INSTRUCTIONS FOR THE TASK:
Given the records below, would you repeat exactly the lines that begin at the one containing "3. MAR05260" and end at the one containing "4. MAR05261", inclusive?

* * * * *

Protein degradation in Homo sapiens
Subsystem of blankName (QuantitativeBiology/ai-hackathon-humangem), a genome-scale metabolic model of Homo sapiens. It holds 35 reactions and 20 genes.

1. MAR05258
   albumin + 608 ATP + 1216 H2O -> 608 ADP + 63 alanine + 27 arginine + 17 asparagine + 36 aspartate + 35 cysteine + 62 glutamate + 20 glutamine + 13 glycine + 619 H+ + 16 histidine + 9 isoleucine + 64 leucine + 60 lysine + 7 methionine + 35 phenylalanine + 608 Pi + 24 proline + 28 serine + 29 threonine + 2 tryptophan + 19 tyrosine + 43 valine  (cytosol)
   Genes: ALB

2. MAR05259
   albumin + 608 ATP + 1216 H2O -> 608 ADP + 63 alanine + 27 arginine + 17 asparagine + 36 aspartate + 35 cysteine + 62 glutamate + 20 glutamine + 13 glycine + 619 H+ + 16 histidine + 9 isoleucine + 64 leucine + 60 lysine + 7 methionine + 35 phenylalanine + 608 Pi + 24 proline + 28 serine + 29 threonine + 2 tryptophan + 19 tyrosine + 43 valine  (lysosome)
   Genes: CTSA or CTSG or LGMN or CTSZ or CTSH or CTSC or CTSD or CTSL or CTSV or CTSK or CTSS or CTSB or TPP1 or CTSW or CTSF or CTSE or CTSO

3. MAR05260
   antichymotrypsin + 422 ATP + 844 H2O -> 422 ADP + 34 alanine + 16 arginine + 19 asparagine + 25 aspartate + 3 cysteine + 29 glutamate + 17 glutamine + 16 glycine + 434 H+ + 9 histidine + 20 isoleucine + 59 leucine + 26 lysine + 14 methionine + 25 phenylalanine + 422 Pi + 16 proline + 30 serine + 29 threonine + 3 tryptophan + 9 tyrosine + 24 valine  (cytosol)

4. MAR05261
   antichymotrypsin + 422 ATP + 844 H2O -> 422 ADP + 34 alanine + 16 arginine + 19 asparagine + 25 aspartate + 3 cysteine + 29 glutamate + 17 glutamine + 16 glycine + 434 H+ + 9 histidine + 20 isoleucine + 59 leucine + 26 lysine + 14 methionine + 25 phenylalanine + 422 Pi + 16 proline + 30 serine + 29 threonine + 3 tryptophan + 9 tyrosine + 24 valine  (lysosome)
   Genes: CTSA or CTSG or LGMN or CTSZ or CTSH or CTSC or CTSD or CTSL or CTSV or CTSK or CTSS or CTSB or TPP1 or CTSW or CTSF or CTSE or CTSO

5. MAR05262
   antitrypsin + 417 ATP + 834 H2O -> 417 ADP + 26 alanine + 7 arginine + 19 asparagine + 24 aspartate + 3 cysteine + 32 glutamate + 18 glutamine + 24 glycine + 432 H+ + 13 histidine + 20 isoleucine + 51 leucine + 34 lysine + 10 methionine + 27 phenylalanine + 417 Pi + 19 proline + 25 serine + 30 threonine + 3 tryptophan + 6 tyrosine + 27 valine  (cytosol)

6. MAR05263
   antitrypsin + 417 ATP + 834 H2O -> 417 ADP + 26 alanine + 7 arginine + 19 asparagine + 24 aspartate + 3 cysteine + 32 glutamate + 18 glutamine + 24 glycine + 432 H+ + 13 histidine + 20 isoleucine + 51 leucine + 34 lysine + 10 methionine + 27 phenylalanine + 417 Pi + 19 proline + 25 serine + 30 threonine + 3 tryptophan + 6 tyrosine + 27 valine  (lysosome)
   Genes: CTSA or CTSG or LGMN or CTSZ or CTSH or CTSC or CTSD or CTSL or CTSV or CTSK or CTSS or CTSB or TPP1 or CTSW or CTSF or CTSE or CTSO

7. MAR05264
   apoB100 + 4560 ATP + 9120 H2O -> 4560 ADP + 275 alanine + 150 arginine + 247 asparagine + 233 aspartate + 25 cysteine + 298 glutamate + 230 glutamine + 207 glycine + 4584 H+ + 115 histidine + 285 isoleucine + 533 leucine + 357 lysine + 79 methionine + 224 phenylalanine + 4560 Pi + 171 proline + 392 serine + 300 threonine + 37 tryptophan + 151 tyrosine + 252 valine  (cytosol)

8. MAR05265
   apoB100 + 4560 ATP + 9120 H2O -> 4560 ADP + 275 alanine + 150 arginine + 247 asparagine + 233 aspartate + 25 cysteine + 298 glutamate + 230 glutamine + 207 glycine + 4584 H+ + 115 histidine + 285 isoleucine + 533 leucine + 357 lysine + 79 methionine + 224 phenylalanine + 4560 Pi + 171 proline + 392 serine + 300 threonine + 37 tryptophan + 151 tyrosine + 252 valine  (lysosome)
   Genes: CTSA or CTSG or LGMN or CTSZ or CTSH or CTSC or CTSD or CTSL or CTSV or CTSK or CTSS or CTSB or TPP1 or CTSW or CTSF or CTSE or CTSO

9. MAR05266
   apo-[ACP] + 123 ATP + 246 H2O -> 123 ADP + 11 alanine + 9 arginine + asparagine + 8 aspartate + 2 cysteine + 5 glutamate + 7 glutamine + 6 glycine + 123 H+ + histidine + 4 isoleucine + 20 leucine + 4 lysine + 5 methionine + 3 phenylalanine + 123 Pi + 9 proline + 8 serine + 6 threonine + 4 tyrosine + 11 valine  (cytosol)

10. MAR05267
   86 ATP + 172 H2O + mitoApo-[ACP] -> 86 ADP + 3 alanine + arginine + asparagine + 13 aspartate + cysteine + 9 glutamate + 3 glutamine + 3 glycine + 100 H+ + histidine + 8 isoleucine + 10 leucine + 7 lysine + 5 methionine + 3 phenylalanine + 86 Pi + 5 proline + 3 serine + threonine + 4 tyrosine + 6 valine  (mitochondria)

11. MAR05268
   apoC1 + 82 ATP + 164 H2O -> 82 ADP + 5 alanine + 4 arginine + asparagine + 4 aspartate + 8 glutamate + 3 glutamine + 3 glycine + 81 H+ + 4 isoleucine + 12 leucine + 9 lysine + 2 methionine + 4 phenylalanine + 82 Pi + 4 proline + 9 serine + 3 threonine + tryptophan + 7 valine  (cytosol)

12. MAR05269
   apoC2 + 100 ATP + 200 H2O -> 100 ADP + 7 alanine + 2 arginine + asparagine + 4 aspartate + 8 glutamate + 8 glutamine + 5 glycine + 104 H+ + isoleucine + 15 leucine + 6 lysine + 3 methionine + 4 phenylalanine + 100 Pi + 5 proline + 9 serine + 10 threonine + tryptophan + 5 tyrosine + 7 valine  (cytosol)

13. MAR05270
   apoC3 + 98 ATP + 196 H2O -> 98 ADP + 15 alanine + 4 arginine + 7 aspartate + 5 glutamate + 6 glutamine + 3 glycine + 100 H+ + histidine + 11 leucine + 6 lysine + 3 methionine + 4 phenylalanine + 98 Pi + 3 proline + 12 serine + 5 threonine + 3 tryptophan + 2 tyrosine + 9 valine  (cytosol)

14. MAR05271
   2673 ATP + fibrinogen + 5346 H2O -> 2673 ADP + 134 alanine + 134 arginine + 138 asparagine + 176 aspartate + 48 cysteine + 186 glutamate + 110 glutamine + 262 glycine + 2747 H+ + 62 histidine + 104 isoleucine + 166 leucine + 154 lysine + 48 methionine + 98 phenylalanine + 2673 Pi + 114 proline + 278 serine + 182 threonine + 60 tryptophan + 98 tyrosine + 122 valine  (cytosol)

* * * * *

WORKED SOLUTION:
3. MAR05260
   antichymotrypsin + 422 ATP + 844 H2O -> 422 ADP + 34 alanine + 16 arginine + 19 asparagine + 25 aspartate + 3 cysteine + 29 glutamate + 17 glutamine + 16 glycine + 434 H+ + 9 histidine + 20 isoleucine + 59 leucine + 26 lysine + 14 methionine + 25 phenylalanine + 422 Pi + 16 proline + 30 serine + 29 threonine + 3 tryptophan + 9 tyrosine + 24 valine  (cytosol)

4. MAR05261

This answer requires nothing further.